**What the exercise asks:**
From the records below, transcribe exactly the lines that begin at the line with "Acetyl-CoA + Lauroyl-CoA" and end at the line with "KEGG R03778", both included.

(Stored data entries)
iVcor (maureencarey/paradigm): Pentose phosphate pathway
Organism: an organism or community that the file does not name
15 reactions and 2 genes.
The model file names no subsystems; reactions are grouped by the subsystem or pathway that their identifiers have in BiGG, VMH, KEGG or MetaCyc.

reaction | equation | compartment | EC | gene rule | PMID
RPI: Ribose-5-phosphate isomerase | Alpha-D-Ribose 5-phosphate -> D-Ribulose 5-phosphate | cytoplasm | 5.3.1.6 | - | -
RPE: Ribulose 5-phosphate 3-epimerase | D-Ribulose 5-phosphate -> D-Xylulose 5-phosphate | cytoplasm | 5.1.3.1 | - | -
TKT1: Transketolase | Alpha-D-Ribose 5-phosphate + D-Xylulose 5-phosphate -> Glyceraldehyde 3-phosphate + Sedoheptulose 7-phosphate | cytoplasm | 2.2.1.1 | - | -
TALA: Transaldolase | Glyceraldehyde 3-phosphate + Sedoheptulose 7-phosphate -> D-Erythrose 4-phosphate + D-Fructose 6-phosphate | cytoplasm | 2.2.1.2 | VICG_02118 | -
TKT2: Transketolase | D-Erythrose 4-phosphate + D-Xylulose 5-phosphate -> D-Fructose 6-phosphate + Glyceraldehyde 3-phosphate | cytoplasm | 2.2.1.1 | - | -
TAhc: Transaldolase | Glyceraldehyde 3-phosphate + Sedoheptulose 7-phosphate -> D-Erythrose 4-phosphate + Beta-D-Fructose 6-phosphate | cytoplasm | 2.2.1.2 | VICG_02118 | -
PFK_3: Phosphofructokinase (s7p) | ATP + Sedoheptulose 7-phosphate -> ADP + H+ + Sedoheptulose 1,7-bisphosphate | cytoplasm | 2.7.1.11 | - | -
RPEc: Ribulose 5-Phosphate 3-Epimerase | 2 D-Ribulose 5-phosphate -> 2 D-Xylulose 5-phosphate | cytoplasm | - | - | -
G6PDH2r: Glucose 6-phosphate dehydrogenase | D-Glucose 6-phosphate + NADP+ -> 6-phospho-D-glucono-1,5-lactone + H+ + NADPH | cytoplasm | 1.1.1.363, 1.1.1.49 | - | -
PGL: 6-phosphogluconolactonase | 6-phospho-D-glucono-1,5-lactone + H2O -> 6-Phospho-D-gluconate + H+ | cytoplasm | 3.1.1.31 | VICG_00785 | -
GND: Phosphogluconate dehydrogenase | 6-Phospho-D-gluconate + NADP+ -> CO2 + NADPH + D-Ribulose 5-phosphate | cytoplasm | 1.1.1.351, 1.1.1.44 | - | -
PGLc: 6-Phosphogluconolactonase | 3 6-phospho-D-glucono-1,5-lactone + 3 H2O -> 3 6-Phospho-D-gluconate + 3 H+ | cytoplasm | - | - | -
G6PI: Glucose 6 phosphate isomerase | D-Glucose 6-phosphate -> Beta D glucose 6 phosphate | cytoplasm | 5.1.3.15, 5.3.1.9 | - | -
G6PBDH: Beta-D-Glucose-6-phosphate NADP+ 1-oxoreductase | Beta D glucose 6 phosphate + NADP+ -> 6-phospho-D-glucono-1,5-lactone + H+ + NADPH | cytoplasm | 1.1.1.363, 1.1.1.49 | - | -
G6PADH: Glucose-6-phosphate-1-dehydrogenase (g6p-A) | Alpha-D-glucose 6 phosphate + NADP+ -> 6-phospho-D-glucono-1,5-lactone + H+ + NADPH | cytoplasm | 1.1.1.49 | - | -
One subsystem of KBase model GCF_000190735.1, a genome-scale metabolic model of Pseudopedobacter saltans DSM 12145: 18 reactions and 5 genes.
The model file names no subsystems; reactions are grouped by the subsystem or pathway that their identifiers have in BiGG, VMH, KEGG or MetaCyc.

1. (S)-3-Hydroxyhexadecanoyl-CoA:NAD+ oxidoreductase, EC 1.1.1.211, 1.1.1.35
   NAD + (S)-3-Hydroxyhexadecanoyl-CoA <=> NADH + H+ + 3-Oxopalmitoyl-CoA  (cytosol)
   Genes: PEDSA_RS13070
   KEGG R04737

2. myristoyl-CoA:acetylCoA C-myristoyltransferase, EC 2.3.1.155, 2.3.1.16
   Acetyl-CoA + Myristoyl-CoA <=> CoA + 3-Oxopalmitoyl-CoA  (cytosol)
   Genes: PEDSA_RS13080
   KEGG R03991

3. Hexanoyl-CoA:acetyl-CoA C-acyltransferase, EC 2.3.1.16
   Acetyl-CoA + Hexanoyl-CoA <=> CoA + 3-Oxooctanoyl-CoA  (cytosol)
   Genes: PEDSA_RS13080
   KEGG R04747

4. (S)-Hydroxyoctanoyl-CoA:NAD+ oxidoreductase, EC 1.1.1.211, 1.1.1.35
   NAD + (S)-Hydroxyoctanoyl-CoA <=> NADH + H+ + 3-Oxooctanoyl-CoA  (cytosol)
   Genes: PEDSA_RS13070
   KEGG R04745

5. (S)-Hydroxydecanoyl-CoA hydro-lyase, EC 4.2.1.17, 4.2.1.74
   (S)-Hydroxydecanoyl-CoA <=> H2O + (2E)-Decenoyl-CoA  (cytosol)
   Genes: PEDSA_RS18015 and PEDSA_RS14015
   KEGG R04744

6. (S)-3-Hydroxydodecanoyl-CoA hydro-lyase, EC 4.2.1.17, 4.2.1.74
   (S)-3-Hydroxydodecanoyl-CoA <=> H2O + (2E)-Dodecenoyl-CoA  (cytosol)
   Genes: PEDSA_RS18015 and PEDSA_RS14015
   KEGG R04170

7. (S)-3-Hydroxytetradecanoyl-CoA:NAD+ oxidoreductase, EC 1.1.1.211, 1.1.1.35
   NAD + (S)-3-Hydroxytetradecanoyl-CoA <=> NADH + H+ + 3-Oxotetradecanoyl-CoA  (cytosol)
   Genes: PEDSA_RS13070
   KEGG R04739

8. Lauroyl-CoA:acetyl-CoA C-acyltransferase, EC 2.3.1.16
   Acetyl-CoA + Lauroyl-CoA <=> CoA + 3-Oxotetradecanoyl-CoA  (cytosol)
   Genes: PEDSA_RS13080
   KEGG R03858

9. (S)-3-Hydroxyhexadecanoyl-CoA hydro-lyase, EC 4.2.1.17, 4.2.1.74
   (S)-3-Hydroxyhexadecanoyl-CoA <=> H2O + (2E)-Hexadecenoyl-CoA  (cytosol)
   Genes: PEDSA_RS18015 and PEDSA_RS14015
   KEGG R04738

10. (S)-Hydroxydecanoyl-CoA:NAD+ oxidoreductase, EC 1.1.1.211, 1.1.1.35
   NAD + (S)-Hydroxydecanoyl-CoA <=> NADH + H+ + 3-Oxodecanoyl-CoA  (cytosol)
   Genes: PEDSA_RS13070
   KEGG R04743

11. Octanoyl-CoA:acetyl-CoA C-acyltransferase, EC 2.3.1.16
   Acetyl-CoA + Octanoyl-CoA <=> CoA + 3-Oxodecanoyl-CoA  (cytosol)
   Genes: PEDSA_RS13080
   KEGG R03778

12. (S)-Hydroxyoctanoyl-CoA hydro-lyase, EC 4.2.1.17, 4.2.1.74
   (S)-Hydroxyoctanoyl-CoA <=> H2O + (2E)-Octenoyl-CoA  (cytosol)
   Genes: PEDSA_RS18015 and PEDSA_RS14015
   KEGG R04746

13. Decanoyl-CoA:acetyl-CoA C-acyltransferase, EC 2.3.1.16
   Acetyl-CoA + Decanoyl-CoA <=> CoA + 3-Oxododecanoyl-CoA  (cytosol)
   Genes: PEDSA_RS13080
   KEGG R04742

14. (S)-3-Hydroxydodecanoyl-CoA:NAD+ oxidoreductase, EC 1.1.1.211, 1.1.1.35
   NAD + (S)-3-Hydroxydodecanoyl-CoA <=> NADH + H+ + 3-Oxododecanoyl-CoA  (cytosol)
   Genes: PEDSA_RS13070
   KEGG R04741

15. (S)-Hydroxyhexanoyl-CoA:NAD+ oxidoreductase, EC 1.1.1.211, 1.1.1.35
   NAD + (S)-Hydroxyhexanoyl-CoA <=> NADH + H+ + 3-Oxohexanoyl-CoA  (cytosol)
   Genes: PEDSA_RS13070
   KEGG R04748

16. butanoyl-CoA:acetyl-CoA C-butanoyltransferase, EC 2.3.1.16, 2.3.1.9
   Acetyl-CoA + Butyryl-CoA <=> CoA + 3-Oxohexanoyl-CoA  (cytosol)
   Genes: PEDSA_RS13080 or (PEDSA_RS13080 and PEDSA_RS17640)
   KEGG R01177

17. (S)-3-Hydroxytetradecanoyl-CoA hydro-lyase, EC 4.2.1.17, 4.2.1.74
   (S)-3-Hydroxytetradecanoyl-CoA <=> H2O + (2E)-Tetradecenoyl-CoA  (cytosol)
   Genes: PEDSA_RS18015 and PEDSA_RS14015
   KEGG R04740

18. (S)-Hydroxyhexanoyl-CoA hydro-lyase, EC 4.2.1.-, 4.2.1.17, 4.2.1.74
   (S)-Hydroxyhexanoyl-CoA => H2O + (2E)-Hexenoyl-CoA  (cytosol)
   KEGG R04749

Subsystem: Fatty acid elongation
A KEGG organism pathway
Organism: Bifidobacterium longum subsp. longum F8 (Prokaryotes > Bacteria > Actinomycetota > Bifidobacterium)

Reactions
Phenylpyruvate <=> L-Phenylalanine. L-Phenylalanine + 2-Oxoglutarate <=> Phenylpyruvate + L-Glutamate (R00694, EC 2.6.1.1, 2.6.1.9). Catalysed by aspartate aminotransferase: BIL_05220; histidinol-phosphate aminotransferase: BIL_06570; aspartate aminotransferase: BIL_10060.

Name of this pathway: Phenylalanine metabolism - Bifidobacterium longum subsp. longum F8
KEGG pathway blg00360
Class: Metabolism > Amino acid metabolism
--
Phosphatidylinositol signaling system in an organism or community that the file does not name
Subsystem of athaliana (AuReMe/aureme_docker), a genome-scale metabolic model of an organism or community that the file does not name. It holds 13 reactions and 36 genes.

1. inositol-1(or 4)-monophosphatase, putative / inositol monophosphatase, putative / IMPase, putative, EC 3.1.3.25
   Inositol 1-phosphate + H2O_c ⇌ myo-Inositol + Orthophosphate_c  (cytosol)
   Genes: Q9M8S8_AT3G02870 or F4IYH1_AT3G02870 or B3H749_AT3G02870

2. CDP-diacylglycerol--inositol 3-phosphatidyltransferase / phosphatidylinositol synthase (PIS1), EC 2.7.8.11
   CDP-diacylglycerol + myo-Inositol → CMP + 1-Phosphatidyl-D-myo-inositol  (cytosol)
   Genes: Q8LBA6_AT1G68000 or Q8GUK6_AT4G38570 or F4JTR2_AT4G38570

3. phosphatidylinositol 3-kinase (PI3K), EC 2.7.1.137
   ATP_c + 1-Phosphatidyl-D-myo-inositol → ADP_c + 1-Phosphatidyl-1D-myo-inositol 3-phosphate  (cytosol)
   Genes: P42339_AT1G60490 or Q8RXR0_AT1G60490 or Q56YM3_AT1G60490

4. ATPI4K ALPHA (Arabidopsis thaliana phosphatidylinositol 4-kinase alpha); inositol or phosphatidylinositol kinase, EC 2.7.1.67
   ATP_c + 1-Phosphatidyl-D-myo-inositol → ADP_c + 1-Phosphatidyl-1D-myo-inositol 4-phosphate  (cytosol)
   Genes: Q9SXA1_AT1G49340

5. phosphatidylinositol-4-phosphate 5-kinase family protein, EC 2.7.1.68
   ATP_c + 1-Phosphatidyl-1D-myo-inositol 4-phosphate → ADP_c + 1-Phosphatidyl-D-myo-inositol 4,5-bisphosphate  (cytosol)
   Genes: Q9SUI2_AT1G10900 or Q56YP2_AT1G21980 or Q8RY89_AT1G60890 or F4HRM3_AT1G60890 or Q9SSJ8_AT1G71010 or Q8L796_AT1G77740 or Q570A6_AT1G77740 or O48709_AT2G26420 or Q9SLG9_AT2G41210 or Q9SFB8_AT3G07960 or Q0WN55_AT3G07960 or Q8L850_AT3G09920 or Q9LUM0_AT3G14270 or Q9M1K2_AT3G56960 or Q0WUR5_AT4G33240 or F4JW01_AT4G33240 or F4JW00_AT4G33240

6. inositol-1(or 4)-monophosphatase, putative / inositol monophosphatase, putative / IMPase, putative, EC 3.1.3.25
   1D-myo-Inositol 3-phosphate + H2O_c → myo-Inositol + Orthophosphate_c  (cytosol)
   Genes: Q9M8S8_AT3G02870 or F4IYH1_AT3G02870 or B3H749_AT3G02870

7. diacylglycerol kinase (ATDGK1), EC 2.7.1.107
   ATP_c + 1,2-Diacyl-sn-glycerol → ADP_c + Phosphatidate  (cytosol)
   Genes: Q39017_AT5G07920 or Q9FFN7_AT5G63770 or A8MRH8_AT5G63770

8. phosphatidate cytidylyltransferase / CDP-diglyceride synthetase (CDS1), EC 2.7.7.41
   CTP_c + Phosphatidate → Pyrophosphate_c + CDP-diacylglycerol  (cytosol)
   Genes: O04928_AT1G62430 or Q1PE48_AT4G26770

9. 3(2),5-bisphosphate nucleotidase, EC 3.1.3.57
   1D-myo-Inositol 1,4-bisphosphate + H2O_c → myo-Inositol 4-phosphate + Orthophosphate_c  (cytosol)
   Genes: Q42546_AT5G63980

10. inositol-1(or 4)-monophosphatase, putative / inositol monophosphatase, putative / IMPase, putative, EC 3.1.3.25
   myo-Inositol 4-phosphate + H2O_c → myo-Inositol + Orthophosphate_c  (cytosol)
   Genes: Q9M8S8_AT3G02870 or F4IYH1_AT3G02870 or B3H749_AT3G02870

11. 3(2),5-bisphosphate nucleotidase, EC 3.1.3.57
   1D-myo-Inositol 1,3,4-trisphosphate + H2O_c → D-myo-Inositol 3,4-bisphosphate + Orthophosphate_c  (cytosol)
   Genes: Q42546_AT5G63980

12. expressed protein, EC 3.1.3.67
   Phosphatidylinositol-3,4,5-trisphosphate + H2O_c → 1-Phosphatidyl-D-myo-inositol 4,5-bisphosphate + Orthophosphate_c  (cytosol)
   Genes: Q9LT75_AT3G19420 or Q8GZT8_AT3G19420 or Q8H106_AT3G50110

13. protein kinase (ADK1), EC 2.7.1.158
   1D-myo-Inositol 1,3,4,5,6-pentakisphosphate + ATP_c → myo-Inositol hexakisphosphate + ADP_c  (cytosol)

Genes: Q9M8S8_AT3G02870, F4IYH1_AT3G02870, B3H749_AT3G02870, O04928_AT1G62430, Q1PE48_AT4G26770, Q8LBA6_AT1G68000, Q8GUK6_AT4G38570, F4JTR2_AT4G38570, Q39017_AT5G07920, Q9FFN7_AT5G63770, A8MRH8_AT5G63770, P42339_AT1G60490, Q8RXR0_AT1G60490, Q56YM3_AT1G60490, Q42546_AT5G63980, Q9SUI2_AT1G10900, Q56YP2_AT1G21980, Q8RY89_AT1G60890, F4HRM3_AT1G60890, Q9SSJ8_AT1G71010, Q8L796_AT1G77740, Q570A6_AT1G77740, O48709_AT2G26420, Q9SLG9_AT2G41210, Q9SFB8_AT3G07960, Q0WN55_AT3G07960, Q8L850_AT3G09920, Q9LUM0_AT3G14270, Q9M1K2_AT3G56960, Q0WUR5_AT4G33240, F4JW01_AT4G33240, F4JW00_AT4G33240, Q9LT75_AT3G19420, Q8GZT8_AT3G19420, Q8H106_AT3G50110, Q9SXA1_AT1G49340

**Result:**
   Acetyl-CoA + Lauroyl-CoA <=> CoA + 3-Oxotetradecanoyl-CoA  (cytosol)
   Genes: PEDSA_RS13080
   KEGG R03858

9. (S)-3-Hydroxyhexadecanoyl-CoA hydro-lyase, EC 4.2.1.17, 4.2.1.74
   (S)-3-Hydroxyhexadecanoyl-CoA <=> H2O + (2E)-Hexadecenoyl-CoA  (cytosol)
   Genes: PEDSA_RS18015 and PEDSA_RS14015
   KEGG R04738

10. (S)-Hydroxydecanoyl-CoA:NAD+ oxidoreductase, EC 1.1.1.211, 1.1.1.35
   NAD + (S)-Hydroxydecanoyl-CoA <=> NADH + H+ + 3-Oxodecanoyl-CoA  (cytosol)
   Genes: PEDSA_RS13070
   KEGG R04743

11. Octanoyl-CoA:acetyl-CoA C-acyltransferase, EC 2.3.1.16
   Acetyl-CoA + Octanoyl-CoA <=> CoA + 3-Oxodecanoyl-CoA  (cytosol)
   Genes: PEDSA_RS13080
   KEGG R03778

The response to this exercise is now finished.